BJA Education
- Discipline: Anaesthesia
- Language: English
- Edited by: Jonathan Thompson

Publication details
- History: 2001–present
- Publisher: Elsevier
- Frequency: Bimonthly

Standard abbreviations
- ISO 4: BJA Educ.

Indexing
- ISSN: 1743-1816 (print) 1743-1824 (web)
- OCLC no.: 474834768

Links
- Journal homepage; Online access;

= BJA Education =

BJA Education, formerly known as Continuing Education in Anaesthesia, Critical Care & Pain and BJA CEPD Reviews is a bimonthly peer-reviewed medical journal. Originally published by Oxford University Press, it is now published by Elsevier since 2018. It is a joint undertaking of the British Journal of Anaesthesia and the Royal College of Anaesthetists in collaboration with the Faculty of Pain Medicine, the College of Anaesthesiologists of Ireland, the Hong Kong College of Anaesthesiologists and the Faculty of Intensive Care Medicine.
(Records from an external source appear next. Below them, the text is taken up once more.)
Heme biosynthesis in Metallosphaera sedula DSM 5348

Genome GCA_000016605.1 (Crenarchaeota); 7 of 14 orthologous groups present.

- GlnS, Glutamyl-tRNA synthetase (COG0008; EC 6.1.1.17): Msed_2131 (ABP96270.1, 566 aa)
- HemA, Glutamyl-tRNA reductase (COG0373; EC 1.2.1.70): Msed_0214 (ABP94391.1, 424 aa)
- HemL, Glutamate-1-semialdehyde aminotransferase (COG0001; EC 5.4.3.8): Msed_0216 (ABP94393.1, 417 aa)
- HemB, Delta-aminolevulinic acid dehydratase (porphobilinogen synthase) (COG0113; EC 4.2.1.24): Msed_0215 (ABP94392.1, 336 aa)
- HemC, Porphobilinogen deaminase (COG0181; EC 2.5.1.61): Msed_0217 (ABP94394.1, 290 aa)
- HemD, Uroporphyrinogen-III synthase (COG1587; EC 4.2.1.75): Msed_0218 (ABP94395.1, 224 aa)
- CysG2, Siroheme synthase (precorrin-2 oxidase/ferrochelatase domain) (COG1648; EC 1.3.1.76): Msed_0213 (ABP94390.1, 203 aa)
Not found in this genome: HemE (COG0407), HemF (COG0408), HemN (COG0635), FldA (COG0716), HemY (COG1232), HemJ (COG1981), HemH (COG0276)
Organism: Populus trichocarpa
Source: MapMan bin assignment (PLAZA 5.0)

GID ubiquitination complex (23):
- LOC7465874 (ubiquitin-conjugating enzyme E2 4)
- LOC7475787 (ran-binding protein M homolog)
- LOC7481820 (protein RMD5 homolog)
- LOC7486521 (uncharacterized LOC7486521)
- LOC7496982 (ubiquitin-conjugating enzyme E2-23 kDa)
- LOC7464414 (WD repeat-containing protein WDS homolog)
- LOC7457348 (ubiquitin-conjugating enzyme E2 4)
- LOC18104414 (ran-binding protein M homolog)
- LOC7464664 (WD repeat-containing protein 26 homolog)
- LOC7472757 (ubiquitin-conjugating enzyme E2 4)
- LOC7495255 (protein GID8 homolog)
- LOC7469785 (protein MAEA homolog)
- LOC7478770 (protein RMD5 homolog)
- LOC7478687 (protein RMD5 homolog)
- LOC7460861 (ubiquitin carboxyl-terminal hydrolase 14)
- LOC7482323 (uncharacterized LOC7482323)
- LOC7454305 (WD repeat-containing protein 26 homolog)
- LOC7468716 (WD repeat-containing protein 26 homolog)
- LOC7469110 (WD repeat-containing protein 26 homolog)
- LOC7490806 (protein GID8 homolog)
- LOC7482186 (protein RMD5 homolog)
- LOC18095668 (ubiquitin carboxyl-terminal hydrolase 14)
- LOC7457718 (ubiquitin-conjugating enzyme E2 4)

MapMan bin: Protein homeostasis > ubiquitin-proteasome system > N-degron pathways > Pro/N-degron pathway
Identifier: 19.2.1.3
Parent terms: is a Protein homeostasis > ubiquitin-proteasome system > N-degron pathways
Child terms with annotated genes: Protein homeostasis > ubiquitin-proteasome system > N-degron pathways > Pro/N-degron pathway > GID ubiquitination complex (23)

It publishes materials to support the continuing medical education and professional development of specialists in anaesthesia, critical care medicine, and pain management. The structured articles are commissioned and cover core knowledge, current controversies, and future trends, as well as suggestions for further reading, key points, and multiple choice questions.